Strengthen our Immune Systems

This is somewhat of a concerning thought – so the next question is what can we do? Remembering that 80-84% of the cases will not need hospitalization and will have something like a bad bout of the flu – we should do everything that we would normally do to strengthen/balance our immune systems so that we get a mild version – that includes not getting stressed or panicky – I know that is hard at the moment. If you take vitamin C in flu season or other supplements, go ahead and take them now or when you feel vulnerable – remembering that this is for the long haul. You can use acupressure or acupuncture to balance your immune system. Continue to practice excellent hygiene and be super careful whatever risk group you are in. More techniques here.

What do I do if someone in my house is sick with COVID-19 or the flu?

First, we are sorry. Then follow the CDC guidelines for living with a person with COVID-19 and also caring for yourself if you get sick. Isolate the person in your house with a separate bathroom if possible. Disinfect after use. Everyone should wear masks and if you can get an N95 mask for when you are in direct contact with the sick person, that is the safest. Make sure it fits tightly, wear goggles or a face shield and change your clothes after being in the room. Learn how to take off gowns and protective gear.
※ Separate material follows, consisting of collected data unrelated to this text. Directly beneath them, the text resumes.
AGORA2 Prevotella histicola JCM 15637 DNF00424: Vitamin B2 metabolism
Organism: Prevotella histicola JCM 15637 DNF00424
11 reactions and 11 genes.
Reactions are grouped by the subsystem they have in other AGORA2 strains.

- D-ribulose 5-phosphate(2-) => 3,4-dihydroxy-2-butanone 4-phosphate + Formate + H+ in the cytoplasm. 3,4-Dihydroxy-2-butanone-4-phosphate synthase (EC 4.1.99.12), encoded by JCM15637_RS11055 and JCM15637_RS11055.
- 4-(1-D-Ribitylamino)-5-aminouracil + 3,4-dihydroxy-2-butanone 4-phosphate => 6,7-Dimethyl-8-(1-D-ribityl)lumazine + 2 H2O + phosphate in the cytoplasm. riboflavin synthase (EC 2.5.1.9), encoded by JCM15637_RS08040.
- 2 6,7-Dimethyl-8-(1-D-ribityl)lumazine => 4-(1-D-Ribitylamino)-5-aminouracil + Riboflavin in the cytoplasm. riboflavin synthase (EC 2.5.1.9), encoded by JCM15637_RS00090.
- ATP + Riboflavin => ADP + FMN + H+ in the cytoplasm. Riboflavin Kinase (EC 2.7.1.26), encoded by JCM15637_RS06710 and JCM15637_RS06710.
- ATP + FMN + H+ => FAD + Diphosphate in the cytoplasm. FMN Adenylyltransferase (EC 2.7.7.2), encoded by JCM15637_RS06710 and JCM15637_RS06710.
- 4 Fe2+ + 4 H+ + O2 => 4 Fe3+ + 2 H2O in the cytoplasm. Ferroxidase (EC 1.16.3.1), encoded by JCM15637_RS06750.
- GTP + 3 H2O => 2,5-Diamino-6-hydroxy-4-(5-phosphoribosylamino)-pyrimidine + Formate + 2 H+ + Diphosphate in the cytoplasm. GTP cyclohydrolase II (EC 3.5.4.25), encoded by JCM15637_RS11055.
- 2,5-Diamino-6-hydroxy-4-(5-phosphoribosylamino)-pyrimidine + H2O + H+ => 5-Amino-6-(5-phosphoribosylamino)uracil + Ammonium in the cytoplasm. diaminohydroxyphosphoribosylaminopyrimidine deaminase (EC 3.5.4.26), encoded by JCM15637_RS05820 and JCM15637_RS05820.
- 5-Amino-6-(5-phosphoribosylamino)uracil + H+ + NADPH => 5-Amino-6-(5-phosphoribitylamino)uracil + NADP+ in the cytoplasm. 5-amino-6-(5-phosphoribosylamino)uracil reductase (EC 1.1.1.193), encoded by JCM15637_RS05820.
- ATP + GTP => AMP + Guanosine 3-diphosphate 5-triphosphate + H+ in the cytoplasm. GTP diphosphokinase (EC 2.7.6.5), encoded by JCM15637_RS00350 or JCM15637_RS06435.
- H2O + NMN => phosphate + N-Ribosylnicotinamide in the cytoplasm. 5-Nucleotidase (dTMP) (EC 3.1.3.35, 3.1.3.5, 3.1.3.89), encoded by JCM15637_RS07320 or JCM15637_RS05610 or JCM15637_RS07315.

Genes: JCM15637_RS05820, JCM15637_RS11055, JCM15637_RS06750, JCM15637_RS06710, JCM15637_RS00350, JCM15637_RS06435, JCM15637_RS07320, JCM15637_RS05610, JCM15637_RS07315, JCM15637_RS08040, JCM15637_RS00090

Should I cancel my social groups?
As of 3/26 numbers were doubling every two to three days. Due to social distancing methods we have slowed our doubling rate down to 34 days (as of 6/15/20)!  The concern now comes with reopening. We still don’t have a treatment or a vaccination, so further spikes will happen if we do not continue to limit our contact with others. Along with exponential growth (doubling), another of the hardest concepts to get across to people is that of networks. Even if you do not leave your house, if your son goes over to his girlfriend’s house where her mother works as a counselor and sees 8 people a day, it does not take long before with those people’s contacts you have reached several hundred contacts in a few days. However, we need to balance our mental health needs. Two or more months alone is very hard on us humans who are wired to be social animals. Right now (June) the weather still permits us to be outside in the mornings or evenings. So meeting friends for a walk, or in the backyard, while wearing face coverings and staying at least 6 feet apart, is probably our best solution at the moment.